Recordé al gigante de la cabeza rapada y el pendiente con la perla. Recordé su rostro sin ángulos. Los ojos de cazador, negros y fijos. La fría y desagradable voz metálica. Imaginé a ese hombre sintiendo placer ante el dolor ajeno, cortando carne con la misma despreocupación y facilidad que un leñador una ramita.
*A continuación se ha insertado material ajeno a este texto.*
Tyrosine metabolism in Clostridium sp SS2 1
Subsystem of AGORA2 Clostridium sp SS2 1, a genome-scale metabolic model of Clostridium sp SS2 1, version 2.01. It holds 4 reactions and 7 genes.

1. 2-iminoacetate synthase (2IMZS)
   S-Adenosyl-L-methionine + NADPH + L-tyrosine ⇌ 5-Deoxyadenosine + H+ + Iminoglycine + L-methionine + NADP+ + p-Cresol  (cytosol)
   Genes: 411484.7.1295.peg

2. prephenate dehydrogenase (PPND), EC 1.3.1.12
   NAD+ + Prephenate → 3-(4-hydroxyphenyl)pyruvate + CO2 + NADH  (cytosol)
   Genes: 411484.7.937_15.peg

3. Tyrosine Transaminase (TYRTA), EC 2.6.1.1, 2.6.1.5, 2.6.1.57, 2.6.1.9
   2-Oxoglutarate + L-tyrosine ⇌ 3-(4-hydroxyphenyl)pyruvate + L-glutamate  (cytosol)
   Genes: 411484.7.104_20.peg or 411484.7.105_16_21.peg or 411484.7.105_16_21.peg or 411484.7.1772_21.peg or 411484.7.691_21.peg

4. PrephenateNADP+ oxidoreductase(decarboxylating) (PPND2), EC 1.3.1.13
   NADP+ + Prephenate → 3-(4-hydroxyphenyl)pyruvate + CO2 + NADPH  (cytosol)
   Genes: 411484.7.peg.937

Además, en aquel extraño nuevo mundo que había entrado en mi vida tras la experiencia en el sótano del hospital, no era difícil imaginar a Sandy Kirk desfigurando el cuerpo: Sandy, tan atractivo y superficial como un modelo profesional, Sandy, cuyo querido padre había llorado al incinerar a Rebecca Acquilain. Es posible que hubieran sacrificado los ojos en el altar del santuario, en el rincón más alejado y de difícil acceso del jardín de rosas, que Bobby y yo nunca pudimos encontrar.

Cuando Sandy y su ayudante dirigían la camilla hacia el horno, sonó el teléfono en el crematorio.

Me aparte sobresaltado de la ventana como si se hubiera disparado una alarma.

Cuando me acerque otra vez al cristal, vi a Sandy sacarse la mascarilla de cirujano y alzar el auricular del teléfono de pared. El tono de su voz indicaba confusión, después alarma, enfado, aunque a través del doble paño de la ventana no pude escuchar la conversación.